Photo by Jared Thomas

         And Will has been virtually unstoppable in coach Mike Leach’s Air Raid offense. In his last four games — wins over Auburn, Kentucky and Vanderbilt, and a heartbreaking loss to Arkansas — Will has completed 157 of 199 passes (78.9 percent) for 1,560 yards, 15 touchdowns and three interceptions.

         In the second half against Auburn, when the Bulldogs rallied from a 28-10 halftime deficit, Will had more touchdown passes (5) than incompletions (2).

         He’s been named National Offensive Player of the Week and SEC Player of the Week.  He leads the nation in completion percentage (75.7) and ranks second in passing yards (3,722).

         Meanwhile, his dad is in the middle of his own football journey. Wyatt is offensive coordinator at Brandon High School, which sits two victories away from playing for the Class 6A state championship. While Will prepares to play Tennessee State on Saturday, his dad is putting together a game plan for a Friday night battle against Warren Central.

         Wyatt seems to be smoothly juggling his schedule and Will’s. After losing the first two games of the season, Brandon has won nine in a row. And Wyatt has been at all of Will’s games except one — State’s victory at Texas A&M.

         “I couldn’t have made it back in time for Sunday film, so I had to watch it on TV,” he said. “Watching Will play is probably the hardest thing I’ve ever done. For some reason, it was a lot less nerve-racking watching on television. And Will Facetimed me when he got back in the locker room. I couldn’t hear a word he said because everybody was yelling and celebrating the win. But at least I could see his face.  That was enough.”

         Wyatt handles his duties as coach and father this way during the season: “I try to put the upcoming State game out of my thoughts as much as I can. I speak to Will through the week, and we’ll talk about what they think the opponent is going to do defensively — it seems every team goes away from the defense they’ve been running all year when they play State — and I ask him how they plan to attack it.

         “But Brandon High is my first priority. This is my 12th year here. If we don’t win, Santa Claus doesn’t come. I love our players, our community.

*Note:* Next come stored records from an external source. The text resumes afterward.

Pathway: Vitamin B6 metabolism - Salinisphaera sp. LB1
KEGG pathway saln00750
Organism: Salinisphaera sp. LB1 (Prokaryotes > Bacteria > other Gammaproteobacteria > Salinisphaera)
Class: Metabolism > Metabolism of cofactors and vitamins

Pyridoxal phosphate biosynthesis, erythrose-4P => pyridoxal-P (module M00124, partly present):
(1) D-Erythrose 4-phosphate <=> 4-Phospho-D-erythronate. Reaction R01825. No gene of this genome is placed on this step.
(2) 4-Phospho-D-erythronate <=> 2-Oxo-3-hydroxy-4-phosphobutanoate. Reaction R04210. No gene of this genome is placed on this step.
(3) 2-Oxo-3-hydroxy-4-phosphobutanoate <=> O-Phospho-4-hydroxy-L-threonine. O-Phospho-4-hydroxy-L-threonine + 2-Oxoglutarate <=> 2-Oxo-3-hydroxy-4-phosphobutanoate + L-Glutamate (R05085, EC 2.6.1.52). Catalysed by phosphoserine aminotransferase: SALB1_3369, SALB1_1762.
(4) O-Phospho-4-hydroxy-L-threonine => 2-Amino-3-oxo-4-phosphonooxybutyrate. O-Phospho-4-hydroxy-L-threonine + NAD+ <=> 2-Amino-3-oxo-4-phosphonooxybutyrate + NADH + H+ (R05681, EC 1.1.1.262). Catalysed by 4-hydroxythreonine-4-phosphate dehydrogenase: SALB1_2101.
(5) 2-Amino-3-oxo-4-phosphonooxybutyrate => 3-Amino-2-oxopropyl phosphate. 2-Amino-3-oxo-4-phosphonooxybutyrate <=> 3-Amino-2-oxopropyl phosphate + CO2 (R07406, EC 1.1.1.262). Catalysed by 4-hydroxythreonine-4-phosphate dehydrogenase: SALB1_2101.
(6) 3-Amino-2-oxopropyl phosphate => Pyridoxine phosphate. 3-Amino-2-oxopropyl phosphate + 1-Deoxy-D-xylulose 5-phosphate <=> Pyridoxine phosphate + Orthophosphate + 2 H2O (R05838, EC 2.6.99.2). Catalysed by pyridoxine 5-phosphate synthase: SALB1_2774.
(7) Pyridoxine phosphate => Pyridoxal phosphate. Pyridoxine phosphate + Oxygen <=> Hydrogen peroxide + Pyridoxal phosphate (R00278, EC 1.4.3.5). Catalysed by pyridoxamine 5'-phosphate oxidase: SALB1_1190, SALB1_1462.

Further reactions:
O-Phospho-4-hydroxy-L-threonine => 4-Hydroxy-L-threonine. O-Phospho-4-hydroxy-L-threonine + H2O <=> 4-Hydroxy-L-threonine + Orthophosphate (R05086, EC 4.2.3.1). Catalysed by threonine synthase: SALB1_2870.
Pyridoxine <=> Pyridoxal. Pyridoxine + NADP+ <=> Pyridoxal + NADPH + H+ (R01708, EC 1.1.1.65). Catalysed by pyridoxine 4-dehydrogenase: SALB1_1180.
Pyridoxal => Pyridoxal phosphate. ATP + Pyridoxal <=> ADP + Pyridoxal phosphate (R00174, EC 2.7.1.35). Catalysed by pyridoxine kinase: SALB1_2500.
Pyridoxine <=> Pyridoxal. Pyridoxine + Oxygen <=> Pyridoxal + Hydrogen peroxide (R01711, EC 1.4.3.5). Catalysed by pyridoxamine 5'-phosphate oxidase: SALB1_1190, SALB1_1462.
Pyridoxine => Pyridoxine phosphate. ATP + Pyridoxine <=> ADP + Pyridoxine phosphate (R01909, EC 2.7.1.35). Catalysed by pyridoxine kinase: SALB1_2500.
Pyridoxamine phosphate => Pyridoxal phosphate. Pyridoxamine phosphate + H2O + Oxygen <=> Pyridoxal phosphate + Ammonia + Hydrogen peroxide (R00277, EC 1.4.3.5). Catalysed by pyridoxamine 5'-phosphate oxidase: SALB1_1190, SALB1_1462.
Pyridoxamine <=> Pyridoxal. Pyridoxamine + H2O + Oxygen <=> Pyridoxal + Ammonia + Hydrogen peroxide (R01710, EC 1.4.3.5). Catalysed by pyridoxamine 5'-phosphate oxidase: SALB1_1190, SALB1_1462.
Pyridoxamine => Pyridoxamine phosphate. ATP + Pyridoxamine <=> ADP + Pyridoxamine phosphate (R02493, EC 2.7.1.35). Catalysed by pyridoxine kinase: SALB1_2500.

I owe them the best job that I can possibly do, and I make sure that I give them that every week.”


         It was seventh grade when the eldest son of Wyatt and Judy Peters Rogers showed that he might be a special player.

         “I thought his mechanics were really good, and that was something we had constantly worked on,” Wyatt said. “Even before I noticed he threw the ball better than some kids, I noticed that he had a higher capacity to work at it than most. He would wear you out. I never once had to ask him to go throw or take ground balls or shoot free throws or whatever. It was always him asking me to go with him.”

        At Brandon High, Will threw for 9,044 yards and two touchdowns and was named Priority One Bank/Mississippi Scoreboard Player of the Year his senior season. If that wasn’t enough to open eyes, his two fourth-quarter touchdown passes to lead the Mississippi All-Stars to victory over Alabama certainly did.

         His in-state recruitment was interesting because Wyatt had grown up an Ole Miss fan. His dad, Bill, was a pitcher at Ole Miss on the 1972 team that reached the College World Series. Bill played for his boyhood hero, former Rebel quarterback Jake Gibbs.

         When Wyatt grew up, “Archie Manning was my hero of all heroes.”

         And there was a chance Will was going to sign with Ole Miss out of high school. Offensive coordinator Phil Longo recruited Will hard. But when Longo was replaced with Rich Rodriguez before Will’s junior year, Wyatt knew it was time to reconsider.

         “I didn’t think Will’s skill set matched what ‘Rich Rod’ was looking for,” Wyatt said. “He wanted a guy who could throw and run. I saw Will as a guy who was extremely accurate, very tough, very competitive. And I knew he had the mental side of the game. His senior year, he would text the week of a game and say, ‘I think we need to consider doing this because that guy is cheating this way or that way.’ He constantly watched film.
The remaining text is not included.